The problem
The lines from the one containing "- MLF2 (myeloid leukemia factor 2)" through the end of the entries are what to output; reproduce them exactly and add nothing.
-- Study material follows --
Organism: Homo sapiens
Source: Harmonizome dataset NIBR DRUG-seq U2OS MoA Box Gene Expression Profiles
Set type: drug perturbation
Association: gene-drug perturbation associations by differential expression of gene following drug perturbation
Measurement: gene expression by RNA-seq

Increased expression (4):
- MT1E (metallothionein 1E)
- MYL12B (myosin light chain 12B)
- MLF2 (myeloid leukemia factor 2)
- C19orf33 (chromosome 19 open reading frame 33)

Decreased expression (2):
- RPL11 (ribosomal protein L11)
- ZNF740 (zinc finger protein 740)

Gene list: BC-19-GQ25_1uM
Dose=1uM, Aripiprazole, Dopamine D2 Receptor Partial Agonists;ADRA1B gene inhibitor;HTR2A gene inhibitor;5-HT1A Receptor Partial Agonists targeting ADRA1B, DRD2, HTR1A, HTR2A, SRC (Novartis, 60795)
Link: https://pubchem.ncbi.nlm.nih.gov/compound/60795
-- Study material concluded --
Written answer
- MLF2 (myeloid leukemia factor 2)
- C19orf33 (chromosome 19 open reading frame 33)

Decreased expression (2):
- RPL11 (ribosomal protein L11)
- ZNF740 (zinc finger protein 740)

Gene list: BC-19-GQ25_1uM
Dose=1uM, Aripiprazole, Dopamine D2 Receptor Partial Agonists;ADRA1B gene inhibitor;HTR2A gene inhibitor;5-HT1A Receptor Partial Agonists targeting ADRA1B, DRD2, HTR1A, HTR2A, SRC (Novartis, 60795)
Link: https://pubchem.ncbi.nlm.nih.gov/compound/60795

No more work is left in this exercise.